# To do:
Print all records exactly, leaving nothing out.

# Records shown:
# Cell cycle organisation > DNA replication > elongation > DNA polymerase delta complex > component POLD4

Organism: Lonicera japonica
Source: MapMan bin assignment (PLAZA 5.0)

Genes assigned to this bin (1):
- Lj7A504G56

Identifier: 13.2.3.2.4
Parent terms: is a Cell cycle organisation > DNA replication > elongation > DNA polymerase delta complex
EMBL GEMs Thermus thermophilus HB8: Methylglyoxal Metabolism
Organism: Thermus thermophilus HB8
4 reactions and 4 genes.
The model file names no subsystems; reactions are grouped by the subsystem or pathway that their identifiers have in BiGG, VMH, KEGG or MetaCyc.

reaction | equation | compartment | EC | gene rule | PMID
GLYOX: Hydroxyacylglutathione hydrolase | H2O + (R)-S-Lactoylglutathione → Reduced glutathione + H+ + D-Lactate | cytosol | 3.1.2.6 | YP_143271.1 or YP_144103.1 | -
LCARR: Lacaldehyde reductase (R-propane-1,2-diol forming) | H+ + D-Lactaldehyde + Nicotinamide adenine dinucleotide - reduced ⇌ (R)-Propane-1,2-diol + Nicotinamide adenine dinucleotide | cytosol | 1.1.1.77 | - | -
MGSA: Methylglyoxal synthase | Dihydroxyacetone phosphate → Methylglyoxal + Phosphate | cytosol | 4.2.3.3 | YP_145060.1 or spontaneous | -
ALR2: Aldose reductase (methylglyoxal) | H+ + Methylglyoxal + Nicotinamide adenine dinucleotide phosphate - reduced → Acetol + Nicotinamide adenine dinucleotide phosphate | cytosol | 1.1.1.- | YP_143293.1 | -

Genes: YP_143293.1, YP_143271.1, YP_144103.1, YP_145060.1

# Written reply:
# Cell cycle organisation > DNA replication > elongation > DNA polymerase delta complex > component POLD4

Organism: Lonicera japonica
Source: MapMan bin assignment (PLAZA 5.0)

Genes assigned to this bin (1):
- Lj7A504G56

Identifier: 13.2.3.2.4
Parent terms: is a Cell cycle organisation > DNA replication > elongation > DNA polymerase delta complex
EMBL GEMs Thermus thermophilus HB8: Methylglyoxal Metabolism
Organism: Thermus thermophilus HB8
4 reactions and 4 genes.
The model file names no subsystems; reactions are grouped by the subsystem or pathway that their identifiers have in BiGG, VMH, KEGG or MetaCyc.

reaction | equation | compartment | EC | gene rule | PMID
GLYOX: Hydroxyacylglutathione hydrolase | H2O + (R)-S-Lactoylglutathione → Reduced glutathione + H+ + D-Lactate | cytosol | 3.1.2.6 | YP_143271.1 or YP_144103.1 | -
LCARR: Lacaldehyde reductase (R-propane-1,2-diol forming) | H+ + D-Lactaldehyde + Nicotinamide adenine dinucleotide - reduced ⇌ (R)-Propane-1,2-diol + Nicotinamide adenine dinucleotide | cytosol | 1.1.1.77 | - | -
MGSA: Methylglyoxal synthase | Dihydroxyacetone phosphate → Methylglyoxal + Phosphate | cytosol | 4.2.3.3 | YP_145060.1 or spontaneous | -
ALR2: Aldose reductase (methylglyoxal) | H+ + Methylglyoxal + Nicotinamide adenine dinucleotide phosphate - reduced → Acetol + Nicotinamide adenine dinucleotide phosphate | cytosol | 1.1.1.- | YP_143293.1 | -

Genes: YP_143293.1, YP_143271.1, YP_144103.1, YP_145060.1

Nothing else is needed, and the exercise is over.